Department of Dermatology, Rambam Health Care Campus, Haifa, Israel.
School of Public Health, Faculty of Social Welfare and Health Sciences, University of Haifa, Haifa, Israel.
J Am Acad Dermatol. 2018 Jun;78(6):1084-1089.e1. doi: 10.1016/j.jaad.2017.11.039. Epub 2017 Dec 2.
The association of nonparaneoplastic pemphigus with comorbid hematologic malignancies has yet to be established.
To estimate the association between pemphigus and the common types of hematologic malignancies.
A cross-sectional study was conducted comparing pemphigus patients with age-, sex- and ethnicity-matched control subjects regarding the prevalence of 6 comorbid hematologic malignancies. The study was performed using the computerized database of Clalit Health Services ensuring the availability of 4.5 million patients.
The study included 1985 pemphigus patients and 9874 control subjects. The prevalence of chronic leukemia (0.9% vs 0.4%, odds ratio [OR] 2.1, 95% confidence interval [CI] 1.2-3.6), multiple myeloma (0.8% vs 0.4%, OR 2.2, 95% CI 1.2-3.9), and non-Hodgkin lymphoma (1.8% vs 1.2%, OR 1.5, 95% CI 1.0-2.2) was greater in patients with pemphigus than in controls. The association with chronic leukemia remained significant following the adjustment for immunosuppressive therapy (adjusted OR 2.0, 95% CI 1.1-3.7). No significant associations were observed between pemphigus and acute leukemia, Hodgkin lymphoma, myelodysplastic syndrome, and polycythemia vera.

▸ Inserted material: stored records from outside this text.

EMBL GEMs Weissella viridescens DSM 20410: Transport
Organism: Weissella viridescens DSM 20410
69 reactions and 60 genes.
The model file names no subsystems; reactions are grouped by the subsystem or pathway that their identifiers have in BiGG, VMH, KEGG or MetaCyc.

reaction | equation | compartment | EC | gene rule | PMID
ABTt_1: L arabinitol transport via passive diffusion | L Arabinitol [extracellular space] ⇌ L Arabinitol [cytosol] | several | - | - | -
ABZtex: 4 aminobenzoate extracellular to cytosol | 4-Aminobenzoate [extracellular space] ⇌ 4-Aminobenzoate [cytosol] | several | - | - | -
ACMANAt2: N acetyl D mannosamine proton symport | N-Acetyl-D-mannosamine [extracellular space] + H+ [extracellular space] → N-Acetyl-D-mannosamine [cytosol] + H+ [cytosol] | several | - | - | -
ADNt2: Adenosine transport in via proton symport | Adenosine [extracellular space] + H+ [extracellular space] → Adenosine [cytosol] + H+ [cytosol] | several | - | - | -
ARBt2r: L-arabinose transport via proton symport | L-Arabinose [extracellular space] + H+ [extracellular space] ⇌ L-Arabinose [cytosol] + H+ [cytosol] | several | - | - | -
ASNt2r: L asparagine reversible transport via proton symport | L-Asparagine [extracellular space] + H+ [extracellular space] ⇌ L-Asparagine [cytosol] + H+ [cytosol] | several | - | - | -
CA2abc1: Calcium efflux  via ABC system | ATP [cytosol] + Calcium [cytosol] + H2O [cytosol] → ADP [cytosol] + H+ [cytosol] + Phosphate [cytosol] + Calcium [extracellular space] | several | 3.6.3, 3.6.3.8 | WP_057743327.1 | -
CD2abc1: Cadmium transport out via ABC system | ATP [cytosol] + Cadmium [cytosol] + H2O [cytosol] → ADP [cytosol] + H+ [cytosol] + Phosphate [cytosol] + Cadmium [extracellular space] | several | 3.6.3.46 | WP_057744767.1 | -
CHLabc: Choline transport via ABC system | ATP [cytosol] + H2O [cytosol] + Choline [extracellular space] → ADP [cytosol] + Choline [cytosol] + H+ [cytosol] + Phosphate [cytosol] | several | - | (WP_057743933.1 and WP_069201665.1) or (WP_057744987.1 and IE337_RS00595 [WP_057744990_1] and WP_057744991.1 and WP_057744994.1) | -
CHOLSabc_1: Choline sulfate transport in via ABC system | ATP [cytosol] + H2O [cytosol] + Choline sulfate [extracellular space] → ADP [cytosol] + H+ [cytosol] + Phosphate [cytosol] + Choline sulfate [cytosol] | several | - | WP_057744987.1 and IE337_RS00595 [WP_057744990_1] and WP_057744991.1 and WP_057744994.1 | -
CLt3r_2: Chloride transport via proton antiport (2:1) (periplasm) | H+ [cytosol] + 2 Chloride [extracellular space] ⇌ 2 Chloride [cytosol] + H+ [extracellular space] | several | - | - | -
COabc: Cobalt transport via ABC system | ATP [cytosol] + H2O [cytosol] + Co2+ [extracellular space] → ADP [cytosol] + Co2+ [cytosol] + H+ [cytosol] + Phosphate [cytosol] | several | - | (WP_057743883.1 and WP_057743886.1) or (IE337_RS01155 [WP_057745297_1] and WP_057745300.1 and WP_057745302.1) | -
COAt | CoA [extracellular space] ⇌ CoA [cytosol] | several | - | - | -
CRNabc: L-carnitine transport via ABC system | ATP [cytosol] + H2O [cytosol] + L-Carnitine [extracellular space] → ADP [cytosol] + L-Carnitine [cytosol] + H+ [cytosol] + Phosphate [cytosol] | several | - | (WP_057743933.1 and WP_069201665.1) or (WP_057744987.1 and IE337_RS00595 [WP_057744990_1] and WP_057744991.1 and WP_057744994.1) | -
DACTt3: Diacetyl transport out via proton antiport | H+ [extracellular space] + Diacetyl [cytosol] → H+ [cytosol] + Diacetyl [extracellular space] | several | - | - | -
DALAt2r: D-alanine transport via proton symport | D-Alanine [extracellular space] + H+ [extracellular space] ⇌ D-Alanine [cytosol] + H+ [cytosol] | several | - | WP_057743912.1 or WP_057744508.1 or WP_057744717.1 | -
DDCAt2pp: Dodecanoate transport via proton symport | Dodecanoate (n-C12:0) [periplasm] + H+ [periplasm] → Dodecanoate (n-C12:0) [cytosol] + H+ [cytosol] | several | - | - | -
DHAt: Dihydroxyacetone transport via facilitated diffusion | Dihydroxyacetone [extracellular space] ⇌ Dihydroxyacetone [cytosol] | several | - | - | -
DIPEPabc15: Dipeptide transport via ABC system  cgly | ATP [cytosol] + H2O [cytosol] + Cys-Gly [extracellular space] → ADP [cytosol] + Cys-Gly [cytosol] + H+ [cytosol] + Phosphate [cytosol] | several | - | IE337_RS07015 [WP_057746686_1] and IE337_RS07020 [WP_057746689_1] and WP_057746692.1 and IE337_RS07025 [WP_057746913_1] | -
DSERt2: D-serine transport via proton symport | H+ [extracellular space] + D-Serine [extracellular space] ⇌ H+ [cytosol] + D-Serine [cytosol] | several | - | WP_057743912.1 or WP_057744508.1 or WP_057744717.1 | -
FE2abc: Iron (II) transport via ABC system | ATP [cytosol] + H2O [cytosol] + Fe2+ [extracellular space] → ADP [cytosol] + Fe2+ [cytosol] + H+ [cytosol] + Phosphate [cytosol] | several | - | WP_057744876.1 | -
FE3t: Ferric iron uptake, plasma membrane | Fe3+ [extracellular space] → Fe3+ [cytosol] | several | - | - | -
FRUpts: D-fructose transport via PEP:Pyr PTS | Phosphoenolpyruvate [cytosol] + D-Fructose [extracellular space] → D-Fructose 1-phosphate [cytosol] + Pyruvate [cytosol] | several | - | - | -
GALt2: D galactose transport in via proton symport | D-Galactose [extracellular space] + H+ [extracellular space] → D-Galactose [cytosol] + H+ [cytosol] | several | - | - | -
GBBTNabc: Gamma butyrobetaine transport in via ABC system | ATP [cytosol] + H2O [cytosol] + Gamma-butyrobetaine [extracellular space] → ADP [cytosol] + Gamma-butyrobetaine [cytosol] + H+ [cytosol] + Phosphate [cytosol] | several | - | WP_057744987.1 and IE337_RS00595 [WP_057744990_1] and WP_057744991.1 and WP_057744994.1 | -
GLCMAN4abc: Glucomannan transport via ABC system | ATP [cytosol] + H2O [cytosol] + Glucomannan (n=4 repeat units, glc beta-1,4 man) [extracellular space] → ADP [cytosol] + H+ [cytosol] + Phosphate [cytosol] + Glucomannan (n=4 repeat units, glc beta-1,4 man) [cytosol] | several | - | - | -
GLCNt2ir: D gluconate transport via proton symport | H+ [extracellular space] + D Gluconate [extracellular space] → H+ [cytosol] + D Gluconate [cytosol] | several | - | IE337_RS04055 [WP_057743534_1] | -
GLCNt2r: D-gluconate transport via proton symport, reversible | D-Gluconate [extracellular space] + H+ [extracellular space] ⇌ D-Gluconate [cytosol] + H+ [cytosol] | several | - | IE337_RS04055 [WP_057743534_1] | -
GLNabc: L-glutamine transport via ABC system | ATP [cytosol] + H2O [cytosol] + L-Glutamine [extracellular space] → ADP [cytosol] + L-Glutamine [cytosol] + H+ [cytosol] + Phosphate [cytosol] | several | 3.6.3.21 | (WP_057744774.1 and IE337_RS00205 [WP_057744777_1] and WP_057744780.1) or (WP_057746700.1 and IE337_RS07050 [WP_057746703_1] and WP_057746707.1 and IE337_RS07060 [WP_057746710_1]) | -
GLUabc: L-glutamate transport via ABC system | ATP [cytosol] + H2O [cytosol] + L-Glutamate [extracellular space] → ADP [cytosol] + L-Glutamate [cytosol] + H+ [cytosol] + Phosphate [cytosol] | several | 3.6.3.21 | WP_057746049.1 and WP_057746957.1 | -
GLYBabc: Glycine betaine transport via ABC system | ATP [cytosol] + H2O [cytosol] + Glycine betaine [extracellular space] → ADP [cytosol] + Glycine betaine [cytosol] + H+ [cytosol] + Phosphate [cytosol] | several | - | (WP_057743359.1 and IE337_RS03735 [WP_057743363_1]) or (WP_057743933.1 and WP_069201665.1) or (WP_057744987.1 and IE337_RS00595 [WP_057744990_1] and WP_057744991.1 and WP_057744994.1) | -
GLYBt2r: Glycine betaine transport via proton symport, reversible | Glycine betaine [extracellular space] + H+ [extracellular space] ⇌ Glycine betaine [cytosol] + H+ [cytosol] | several | - | - | -
GLYC3Pabc: Sn-Glycerol 3-phosphate transport via ABC system | ATP [cytosol] + H2O [cytosol] + Glycerol 3-phosphate [extracellular space] → ADP [cytosol] + Glycerol 3-phosphate [cytosol] + H+ [cytosol] + Phosphate [cytosol] | several | 3.6.3.20 | WP_057744558.1 and WP_057744561.1 and WP_057744565.1 | -
GLYCt1: Glycerol transport via uniport (facilitated diffusion) | Glycerol [extracellular space] → Glycerol [cytosol] | several | - | IE337_RS00275 [WP_072152740_1] | -
HDCAt2pp: Hexadecanoate transport via proton symport | H+ [periplasm] + Hexadecanoate (n-C16:0) [periplasm] → H+ [cytosol] + Hexadecanoate (n-C16:0) [cytosol] | several | - | - | -
ID3ACALDt: Indoleacetaldehyde transport  extracellular | Indole 3 acetaldehyde [cytosol] ⇌ Indole 3 acetaldehyde [extracellular space] | several | - | - | -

Lack of immunopathologic validation of the diagnosis of pemphigus.
A significant association was observed between pemphigus and chronic leukemia, multiple myeloma, and non-Hodgkin lymphoma. Further research is warranted to establish this observation in other cohorts.
非副肿瘤性天疱疮与合并血液恶性肿瘤之间的关联尚未确定。
评估天疱疮与常见血液恶性肿瘤类型之间的关联。
采用病例对照研究,比较天疱疮患者与年龄、性别和种族匹配的对照人群中 6 种合并血液恶性肿瘤的患病率。该研究使用 Clalit 健康服务的计算机数据库进行,该数据库可确保 450 万患者的可用性。
研究纳入了 1985 例天疱疮患者和 9874 例对照人群。慢性白血病(0.9%比 0.4%,比值比 [OR] 2.1,95%置信区间 [CI] 1.2-3.6)、多发性骨髓瘤(0.8%比 0.4%,OR 2.2,95% CI 1.2-3.9)和非霍奇金淋巴瘤(1.8%比 1.2%,OR 1.5,95% CI 1.0-2.2)在天疱疮患者中的患病率高于对照组。调整免疫抑制治疗后,与慢性白血病的关联仍然显著(调整后的 OR 2.0,95% CI 1.1-3.7)。天疱疮与急性白血病、霍奇金淋巴瘤、骨髓增生异常综合征和真性红细胞增多症之间无显著关联。
缺乏对天疱疮诊断的免疫病理学验证。
天疱疮与慢性白血病、多发性骨髓瘤和非霍奇金淋巴瘤之间存在显著关联。需要进一步的研究来在其他队列中证实这一观察结果。